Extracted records
────

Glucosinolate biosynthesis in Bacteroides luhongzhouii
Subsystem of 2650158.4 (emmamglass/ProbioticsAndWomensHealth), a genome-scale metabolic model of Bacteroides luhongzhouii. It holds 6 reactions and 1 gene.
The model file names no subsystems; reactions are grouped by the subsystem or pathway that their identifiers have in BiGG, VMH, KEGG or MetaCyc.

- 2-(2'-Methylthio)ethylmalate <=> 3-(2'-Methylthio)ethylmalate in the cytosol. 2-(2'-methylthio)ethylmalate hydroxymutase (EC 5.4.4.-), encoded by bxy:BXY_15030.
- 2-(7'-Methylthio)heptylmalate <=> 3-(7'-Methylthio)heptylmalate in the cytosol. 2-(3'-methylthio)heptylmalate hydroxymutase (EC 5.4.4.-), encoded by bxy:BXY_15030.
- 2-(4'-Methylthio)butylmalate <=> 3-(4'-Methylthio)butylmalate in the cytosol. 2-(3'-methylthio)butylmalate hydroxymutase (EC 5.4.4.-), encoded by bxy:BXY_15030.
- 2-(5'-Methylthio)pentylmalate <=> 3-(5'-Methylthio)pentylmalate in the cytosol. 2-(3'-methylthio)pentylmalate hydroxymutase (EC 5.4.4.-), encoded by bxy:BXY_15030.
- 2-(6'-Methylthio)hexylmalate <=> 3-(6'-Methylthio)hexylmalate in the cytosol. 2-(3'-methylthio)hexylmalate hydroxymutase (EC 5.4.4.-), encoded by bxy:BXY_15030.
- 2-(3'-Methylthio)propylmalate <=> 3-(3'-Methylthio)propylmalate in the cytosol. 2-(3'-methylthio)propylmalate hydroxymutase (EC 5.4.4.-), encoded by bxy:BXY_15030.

────

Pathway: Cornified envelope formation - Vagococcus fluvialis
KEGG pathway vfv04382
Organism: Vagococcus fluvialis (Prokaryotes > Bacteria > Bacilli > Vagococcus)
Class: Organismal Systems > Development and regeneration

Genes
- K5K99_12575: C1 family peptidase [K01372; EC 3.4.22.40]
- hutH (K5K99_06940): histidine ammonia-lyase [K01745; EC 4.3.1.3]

────

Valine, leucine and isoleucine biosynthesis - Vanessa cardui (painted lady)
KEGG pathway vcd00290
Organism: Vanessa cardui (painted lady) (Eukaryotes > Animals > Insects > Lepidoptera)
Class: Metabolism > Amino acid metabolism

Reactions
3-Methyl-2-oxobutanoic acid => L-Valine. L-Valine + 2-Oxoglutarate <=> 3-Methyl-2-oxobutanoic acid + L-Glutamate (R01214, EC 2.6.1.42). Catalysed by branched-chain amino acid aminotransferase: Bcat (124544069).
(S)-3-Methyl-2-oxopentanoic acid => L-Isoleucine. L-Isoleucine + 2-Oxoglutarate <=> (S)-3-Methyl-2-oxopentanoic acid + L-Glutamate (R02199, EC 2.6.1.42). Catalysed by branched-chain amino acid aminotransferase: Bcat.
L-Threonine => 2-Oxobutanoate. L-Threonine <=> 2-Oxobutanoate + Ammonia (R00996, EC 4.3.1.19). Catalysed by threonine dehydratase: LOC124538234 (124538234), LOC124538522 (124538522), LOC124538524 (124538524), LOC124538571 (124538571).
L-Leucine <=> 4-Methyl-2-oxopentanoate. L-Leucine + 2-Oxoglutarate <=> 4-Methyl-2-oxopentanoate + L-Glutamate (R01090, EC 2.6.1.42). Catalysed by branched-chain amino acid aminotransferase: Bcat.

────

| PROBLEM TO SOLVE |
Reproduce exactly the lines above from the line with "- 2-(2'-Methylthio)ethylmalate <=>" to the line with "- 2-(4'-Methylthio)butylmalate <=>", including both, and add nothing.

| RESPONSE |
- 2-(2'-Methylthio)ethylmalate <=> 3-(2'-Methylthio)ethylmalate in the cytosol. 2-(2'-methylthio)ethylmalate hydroxymutase (EC 5.4.4.-), encoded by bxy:BXY_15030.
- 2-(7'-Methylthio)heptylmalate <=> 3-(7'-Methylthio)heptylmalate in the cytosol. 2-(3'-methylthio)heptylmalate hydroxymutase (EC 5.4.4.-), encoded by bxy:BXY_15030.
- 2-(4'-Methylthio)butylmalate <=> 3-(4'-Methylthio)butylmalate in the cytosol. 2-(3'-methylthio)butylmalate hydroxymutase (EC 5.4.4.-), encoded by bxy:BXY_15030.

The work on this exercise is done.